On est d’accord pour la réforme en espérant qu’elle ne touchera que le voisin. On bloque. Tout. Tout le monde. Sans préavis maintenant, c’est plus commode. Alors, comme beaucoup d’autres – et vous, peut-être ? –, je n’ose faire des plans pour la fin d’année, ni même au-delà, d’ailleurs. Tant que la prochaine échéance électorale ne sera pas passée, ce sera la chienlit. Et quand celle-là sera advenue, on essaiera de faire pression sur la prochaine.

Chienlit ad libitum, voilà la nouvelle devise d’une France qui se vante d’éclairer le monde.

Alors oui, ras le bol de ce pays où toute initiative est décriée d’emblée, et l’est d’autant plus par ceux qui, depuis des décennies, se gardent de bouger quoi que ce soit. Ah, le statut rêvé des opposants… leurs avis éclairés, leurs conseils sur ce qu’il faut faire et qu’ils n’ont jamais entrepris : « Trop timorée, cette réforme, si nous étions aux affaires, ça valserait ! » Et puis il y a les autres qui font croire au miracle : « Immigration zéro ! Un coup de balai et c’est réglé ! »

Notre gouvernement annonce, ce mercredi matin, un train de mesures concernant l’immigration économique, histoire de s’aligner (un peu) sur ce que font tous les pays occidentaux, ou presque. Tollé immédiat : enfumage, insuffisant, ne sert à rien… De l’autre côté, c’est tout l’inverse, forcément : intolérable, dangereux, contraire aux droits de l’homme…

Commençons par regarder la mesure annoncée, début août, par l’OFII, l’Office français de l’immigration et de l’intégration : le changement de la carte ADA (allocation pour demandeur d’asile).

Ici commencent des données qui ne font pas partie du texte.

One subsystem of Lelliottia_amnigena_S18_bc18__testmultiplegenomes_RAST_fbamodel_SEED_model (TheMEMOLab/SalmonMicrobialGenomeAtlas_SMGA), a genome-scale metabolic model of Lelliottia amnigena: 30 reactions and 39 genes.
The model file names no subsystems; reactions are grouped by the subsystem or pathway that their identifiers have in BiGG, VMH, KEGG or MetaCyc.

- Acetyl-CoA + L-Serine → CoA + O-Acetyl-L-serine in the cytosol_0. acetyl CoA L serine O acetyltransferase (EC 2.3.1.30), encoded by Lelliottia_amnigena_S18_bc18__testmultiplegenomes.RAST.CDS.2998.
- H2S + O-Acetyl-L-serine → Acetate + L-Cysteine in the cytosol_0. O3 acetyl L serine hydrogen sulfide 2 amino 2 carboxyethyltransferase (EC 2.5.1.47, 2.5.1.65), encoded by Lelliottia_amnigena_S18_bc18__testmultiplegenomes.RAST.CDS.1385 or Lelliottia_amnigena_S18_bc18__testmultiplegenomes.RAST.CDS.1379.
- L-Cysteine + O-Acetyl-L-homoserine ⇌ Acetate + H+ + Cystathionine in the cytosol_0. O-Acetyl-L-homoserine succinate-lyase (adding cysteine) (EC 2.5.1.48), encoded by Lelliottia_amnigena_S18_bc18__testmultiplegenomes.RAST.CDS.2697.
- H2S2O3 + O-Acetyl-L-serine ⇌ Acetate + H+ + S-sulfocysteine in the cytosol_0. O3-Acetyl-L-serine acetate-lyase (adding hydrogen sulfide) (EC 2.5.1.47, 2.5.1.48), encoded by Lelliottia_amnigena_S18_bc18__testmultiplegenomes.RAST.CDS.1385.
- L-Cysteine + O-Acetyl-L-homoserine ⇌ Acetate + H+ + (2R)-2-azaniumyl-4-{[(2R)-2-azaniumyl-2-carboxylatoethyl]sulfanyl}butanoate in the cytosol_0. RXN-721, encoded by Lelliottia_amnigena_S18_bc18__testmultiplegenomes.RAST.CDS.2697.
- L-Cysteine + O-Succinyl-L-homoserine ⇌ Succinate + H+ + (2R)-2-azaniumyl-4-{[(2R)-2-azaniumyl-2-carboxylatoethyl]sulfanyl}butanoate in the cytosol_0. O Succinyl L homoserine succinate lyase adding cysteine (EC 2.5.1.48, 4.2.99.9), encoded by Lelliottia_amnigena_S18_bc18__testmultiplegenomes.RAST.CDS.2697.
- H2O + L-Cysteine → NH3 + Pyruvate + H+ + H2S in the cytosol_0. L Cysteine hydrogen sulfide lyase deaminating pyruvate forming (EC 4.1.99.1, 4.4.1.1, 4.4.1.28), encoded by Lelliottia_amnigena_S18_bc18__testmultiplegenomes.RAST.CDS.4858.
- H2O + D-Cysteine ⇌ NH3 + Pyruvate + H+ + H2S in the cytosol_0. D cysteine sulfide lyase deaminating pyruvate forming (EC 4.4.1.15), encoded by Lelliottia_amnigena_S18_bc18__testmultiplegenomes.RAST.CDS.808.
- H2S + O-Succinyl-L-homoserine → Succinate + Homocysteine in the cytosol_0. O4 succinyl L homoserine hydrogen sulfide S 3 amino 3 carboxypropyltransferase (EC 2.5.1.-, 2.5.1.48), encoded by Lelliottia_amnigena_S18_bc18__testmultiplegenomes.RAST.CDS.2697.
- S-Adenosyl-L-methionine + Homocysteine → S-Adenosyl-homocysteine + L-Methionine + H+ in the cytosol_0. S-Adenosyl-L-methionine:L-homocysteine S-methyltransferase (EC 2.1.1.10), encoded by Lelliottia_amnigena_S18_bc18__testmultiplegenomes.RAST.CDS.3770.
- H2O + S-Adenosyl-homocysteine ⇌ Adenine + S-Ribosylhomocysteine in the cytosol_0. S-Adenosyl-L-homocysteine homocysteinylribohydrolase (EC 3.2.2.9), encoded by Lelliottia_amnigena_S18_bc18__testmultiplegenomes.RAST.CDS.3679 or Lelliottia_amnigena_S18_bc18__testmultiplegenomes.RAST.CDS.3678.
- H2O + 5-Methylthioadenosine ⇌ Adenine + 5-Methylthio-D-ribose in the cytosol_0. Methylthioadenosine methylthioribohydrolase (EC 3.2.2.16, 3.2.2.9), encoded by (Lelliottia_amnigena_S18_bc18__testmultiplegenomes.RAST.CDS.3679 or Lelliottia_amnigena_S18_bc18__testmultiplegenomes.RAST.CDS.3678) and (Lelliottia_amnigena_S18_bc18__testmultiplegenomes.RAST.CDS.3678 or Lelliottia_amnigena_S18_bc18__testmultiplegenomes.RAST.CDS.3679).
- ATP + 5-Methylthio-D-ribose → ADP + H+ + methylthioribose-1-phosphate in the cytosol_0. ATP:S5-methyl-5-thio-D-ribose 1-phosphotransferase (EC 2.7.1.100), encoded by Lelliottia_amnigena_S18_bc18__testmultiplegenomes.RAST.CDS.4084.
- methylthioribose-1-phosphate ⇌ methylthioribulose-1-phosphate in the cytosol_0. 5-Methylthio-5-deoxy-D-ribose-1-phosphate ketol-isomerase (EC 5.3.1.23), encoded by Lelliottia_amnigena_S18_bc18__testmultiplegenomes.RAST.CDS.4085.
- methylthioribulose-1-phosphate → H2O + 2,3-diketo5-methylthio-1-phosphopentane in the cytosol_0. S-Methyl-5-thio-D-ribulose-1-phosphate hydro-lyase (EC 4.2.1.109), encoded by Lelliottia_amnigena_S18_bc18__testmultiplegenomes.RAST.CDS.4090.
- H2O + 2,3-diketo5-methylthio-1-phosphopentane → Phosphate + 1,2-dihydroxy-3-keto-5-methylthiopentene in the cytosol_0. 5 methylthio 2 3 dioxopentyl phosphate phosphohydrolase isomerizing (EC 3.1.3.77), encoded by Lelliottia_amnigena_S18_bc18__testmultiplegenomes.RAST.CDS.4089.
- O2 + 1,2-dihydroxy-3-keto-5-methylthiopentene → Formate + 2 H+ + 4-methylthio 2-oxobutyrate in the cytosol_0. 1 2 dihydroxy 5 methylthiopent 1 en 3 one oxygen oxidoreductase formate forming (EC 1.13.11.54), encoded by Lelliottia_amnigena_S18_bc18__testmultiplegenomes.RAST.CDS.4088.
- L-Glutamate + 4-methylthio 2-oxobutyrate ⇌ 2-Oxoglutarate + L-Methionine in the cytosol_0. 2-keto-4-methylthiobutyrate transamination (EC 2.6.1.5, 2.6.1.57), encoded by Lelliottia_amnigena_S18_bc18__testmultiplegenomes.RAST.CDS.4091.
- 2-Oxoglutarate + L-Cysteine ⇌ L-Glutamate + Mercaptopyruvate in the cytosol_0. L-Cysteine:2-oxoglutarate aminotransferase (EC 2.6.1.1, 2.6.1.3), encoded by Lelliottia_amnigena_S18_bc18__testmultiplegenomes.RAST.CDS.3899 or Lelliottia_amnigena_S18_bc18__testmultiplegenomes.RAST.CDS.4441 or Lelliottia_amnigena_S18_bc18__testmultiplegenomes.RAST.CDS.3451 or Lelliottia_amnigena_S18_bc18__testmultiplegenomes.RAST.CDS.3898 or Lelliottia_amnigena_S18_bc18__testmultiplegenomes.RAST.CDS.5246 or Lelliottia_amnigena_S18_bc18__testmultiplegenomes.RAST.CDS.4439 or Lelliottia_amnigena_S18_bc18__testmultiplegenomes.RAST.CDS.4045 or Lelliottia_amnigena_S18_bc18__testmultiplegenomes.RAST.CDS.4440 or Lelliottia_amnigena_S18_bc18__testmultiplegenomes.RAST.CDS.3450 or Lelliottia_amnigena_S18_bc18__testmultiplegenomes.RAST.CDS.4046 or Lelliottia_amnigena_S18_bc18__testmultiplegenomes.RAST.CDS.3886 or Lelliottia_amnigena_S18_bc18__testmultiplegenomes.RAST.CDS.4044 or Lelliottia_amnigena_S18_bc18__testmultiplegenomes.RAST.CDS.3885.
- Homocysteine + 5-Methyltetrahydropteroyltri-L-glutamate ⇌ L-Methionine + Tetrahydropteroyltri-L-glutamate in the cytosol_0. 5 Methyltetrahydropteroyltri L glutamate L homocysteine S methyltransferase (EC 2.1.1.14), encoded by Lelliottia_amnigena_S18_bc18__testmultiplegenomes.RAST.CDS.184 or Lelliottia_amnigena_S18_bc18__testmultiplegenomes.RAST.CDS.2622.
- H2O + ATP + L-Methionine → Phosphate + PPi + S-Adenosyl-L-methionine + H+ in the cytosol_0. ATP L methionine S adenosyltransferase (EC 2.5.1.6), encoded by Lelliottia_amnigena_S18_bc18__testmultiplegenomes.RAST.CDS.1910.
- S-Adenosyl-L-methionine + H+ → CO2 + S-Adenosylmethioninamine in the cytosol_0. S adenosyl L methionine carboxy lyase 5 deoxy 5 adenosyl3 aminopropylmethylsulfonium forming (EC 4.1.1.50), encoded by Lelliottia_amnigena_S18_bc18__testmultiplegenomes.RAST.CDS.3645.
- Putrescine + S-Adenosylmethioninamine → H+ + 5-Methylthioadenosine + Spermidine in the cytosol_0. S-Adenosylmethioninamine:putrescine 3-aminopropyltransferase (EC 2.5.1.16), encoded by Lelliottia_amnigena_S18_bc18__testmultiplegenomes.RAST.CDS.3646.
- H2O + L-Methionine + trdox ⇌ L-Methionine S-oxide + trdrd in the cytosol_0. L-methionine:oxidized-thioredoxin S-oxidoreductase (EC 1.8.4.13, 1.8.4.14), encoded by Lelliottia_amnigena_S18_bc18__testmultiplegenomes.RAST.CDS.3320 or (Lelliottia_amnigena_S18_bc18__testmultiplegenomes.RAST.CDS.639 or Lelliottia_amnigena_S18_bc18__testmultiplegenomes.RAST.CDS.638).
- Homocysteine + 5-Methyltetrahydrofolate ⇌ L-Methionine + Tetrahydrofolate in the cytosol_0. 5-Methyltetrahydrofolate:L-homocysteine S-methyltransferase (EC 2.1.1.13), encoded by Lelliottia_amnigena_S18_bc18__testmultiplegenomes.RAST.CDS.3114.
- 2,3-diketo5-methylthio-1-phosphopentane ⇌ 2-Hydroxy-3-keto-5-methylthiopentenyl-1-phosphate in the cytosol_0. 2 3 diketo 5 methylthiopentyl 1 phosphate keto enol isomerase (EC 3.1.3.77, 5.3.2.5), encoded by Lelliottia_amnigena_S18_bc18__testmultiplegenomes.RAST.CDS.4089.
- H2O + 2-Hydroxy-3-keto-5-methylthiopentenyl-1-phosphate → Phosphate + 1,2-dihydroxy-3-keto-5-methylthiopentene in the cytosol_0. 2 hydroxy 5 methylthio 3 oxopent 1 enyl phosphate phosphohydrolase (EC 3.1.3.77, 3.1.3.87), encoded by Lelliottia_amnigena_S18_bc18__testmultiplegenomes.RAST.CDS.4089.
- S-Adenosyl-homocysteine + H2O → Homocysteine + Adenosine in the cytosol_0. S-Adenosyl-L-homocysteine hydrolase (EC 3.3.1.1), encoded by unknown gene.
- Succinyl-CoA + L-Homoserine → CoA + O-Succinyl-L-homoserine in the cytosol_0. Succinyl-CoA:L-homoserine O-succinyltransferase (EC 2.3.1.46), encoded by Lelliottia_amnigena_S18_bc18__testmultiplegenomes.RAST.CDS.3106 or Lelliottia_amnigena_S18_bc18__testmultiplegenomes.RAST.CDS.3107.
- H2O + O-Succinyl-L-homoserine → NH3 + Succinate + H+ + 2-Oxobutyrate in the cytosol_0. O Succinyl L homoserine succinate lyase deaminating 2 oxobutanoate forming (EC 2.5.1.48, 4.3.1.-), encoded by Lelliottia_amnigena_S18_bc18__testmultiplegenomes.RAST.CDS.2697.

Genes: Lelliottia_amnigena_S18_bc18__testmultiplegenomes.RAST.CDS.2998, Lelliottia_amnigena_S18_bc18__testmultiplegenomes.RAST.CDS.3679, Lelliottia_amnigena_S18_bc18__testmultiplegenomes.RAST.CDS.3678, Lelliottia_amnigena_S18_bc18__testmultiplegenomes.RAST.CDS.3770, Lelliottia_amnigena_S18_bc18__testmultiplegenomes.RAST.CDS.1385, Lelliottia_amnigena_S18_bc18__testmultiplegenomes.RAST.CDS.1379, Lelliottia_amnigena_S18_bc18__testmultiplegenomes.RAST.CDS.4090, Lelliottia_amnigena_S18_bc18__testmultiplegenomes.RAST.CDS.4085, Lelliottia_amnigena_S18_bc18__testmultiplegenomes.RAST.CDS.2697, Lelliottia_amnigena_S18_bc18__testmultiplegenomes.RAST.CDS.184, Lelliottia_amnigena_S18_bc18__testmultiplegenomes.RAST.CDS.2622, Lelliottia_amnigena_S18_bc18__testmultiplegenomes.RAST.CDS.4858, Lelliottia_amnigena_S18_bc18__testmultiplegenomes.RAST.CDS.808, Lelliottia_amnigena_S18_bc18__testmultiplegenomes.RAST.CDS.1910, Lelliottia_amnigena_S18_bc18__testmultiplegenomes.RAST.CDS.3899, Lelliottia_amnigena_S18_bc18__testmultiplegenomes.RAST.CDS.4441, Lelliottia_amnigena_S18_bc18__testmultiplegenomes.RAST.CDS.3451, Lelliottia_amnigena_S18_bc18__testmultiplegenomes.RAST.CDS.3898, Lelliottia_amnigena_S18_bc18__testmultiplegenomes.RAST.CDS.5246, Lelliottia_amnigena_S18_bc18__testmultiplegenomes.RAST.CDS.4439, Lelliottia_amnigena_S18_bc18__testmultiplegenomes.RAST.CDS.4045, Lelliottia_amnigena_S18_bc18__testmultiplegenomes.RAST.CDS.4440, Lelliottia_amnigena_S18_bc18__testmultiplegenomes.RAST.CDS.3450, Lelliottia_amnigena_S18_bc18__testmultiplegenomes.RAST.CDS.4046, Lelliottia_amnigena_S18_bc18__testmultiplegenomes.RAST.CDS.3886, Lelliottia_amnigena_S18_bc18__testmultiplegenomes.RAST.CDS.4044, Lelliottia_amnigena_S18_bc18__testmultiplegenomes.RAST.CDS.3885, Lelliottia_amnigena_S18_bc18__testmultiplegenomes.RAST.CDS.4084, Lelliottia_amnigena_S18_bc18__testmultiplegenomes.RAST.CDS.3320, Lelliottia_amnigena_S18_bc18__testmultiplegenomes.RAST.CDS.639, Lelliottia_amnigena_S18_bc18__testmultiplegenomes.RAST.CDS.638, Lelliottia_amnigena_S18_bc18__testmultiplegenomes.RAST.CDS.4091, Lelliottia_amnigena_S18_bc18__testmultiplegenomes.RAST.CDS.4088, Lelliottia_amnigena_S18_bc18__testmultiplegenomes.RAST.CDS.4089, Lelliottia_amnigena_S18_bc18__testmultiplegenomes.RAST.CDS.3114, Lelliottia_amnigena_S18_bc18__testmultiplegenomes.RAST.CDS.3646, Lelliottia_amnigena_S18_bc18__testmultiplegenomes.RAST.CDS.3106, Lelliottia_amnigena_S18_bc18__testmultiplegenomes.RAST.CDS.3107, Lelliottia_amnigena_S18_bc18__testmultiplegenomes.RAST.CDS.3645

Subsystem: Cysteine and methionine metabolism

Cette carte dont, je l’avoue, j’ignorais l’existence permettait, jusqu’ici, aux demandeurs d’asile de retirer de l’argent en espèces. Depuis hier 5 novembre, elle est remplacée par une autre leur interdisant de retirer de l’argent mais leur donnant la possibilité d’effectuer des paiements dans des commerces, soit 25 paiements dans la limite du solde crédité par l’État. Cette nouvelle carte leur permet, toutefois, d’obtenir du liquide via le service du « cashback ». La condition : effectuer un achat pour au moins 1 euro pour pouvoir obtenir sans commission jusqu’à 59 euros de liquide par opération, dit l’OFII.

Hurlements des associations qui dénoncent une « entrave à la libre disposition de l’allocation ».

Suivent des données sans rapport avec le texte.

MapMan bin: Cell division > cell cycle organisation > sister chromatid separation > cohesin loading > SCC2-SCC4 adherin complex
Species: Solanum tuberosum
Database: MapMan bin assignment (Mercator4 v7, UniTato)
Identifier: 12.2.5.2.1
Parent terms: is a Cell division > cell cycle organisation > sister chromatid separation > cohesin loading
Child terms with annotated genes: Cell division > cell cycle organisation > sister chromatid separation > cohesin loading > SCC2-SCC4 adherin complex > adherin *(SCC2) (1); Cell division > cell cycle organisation > sister chromatid separation > cohesin loading > SCC2-SCC4 adherin complex > adherin *(SCC4) (3)

Cell division > cell cycle organisation > sister chromatid separation > cohesin loading > SCC2-SCC4 adherin complex > adherin *(SCC2) (1):
Soltu.DM.03G007800

Cell division > cell cycle organisation > sister chromatid separation > cohesin loading > SCC2-SCC4 adherin complex > adherin *(SCC4) (3):
Soltu.DM.09G014100, Soltu.DM.09G014080, Soltu.DM.09G014090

S’agissant, maintenant, des mesures à venir, notamment l’idée d’instaurer un débat annuel sur les quotas de migrants – ce que tout le monde réclamait jusqu’ici –, l’idée est évidemment décriée : scandaleux, dit la gauche généreuse qui voudrait accueillir toute la misère du monde. Hypocrite, clame la droite en comptant les migrants : 255.956 titres de séjour délivrés en 2018, répartis comme suit : immigration familiale 90.074, étudiants étrangers 83.082, immigration humanitaire 33.981 et, enfin, immigration économique 33.502. Conclusion : vouloir réguler le nombre des migrants économiques ne sert à rien, sinon à prouver que « le gouvernement ne souhaite pas s’attaquer au vrai problème de l’immigration légale en France », écrit Valeurs actuelles.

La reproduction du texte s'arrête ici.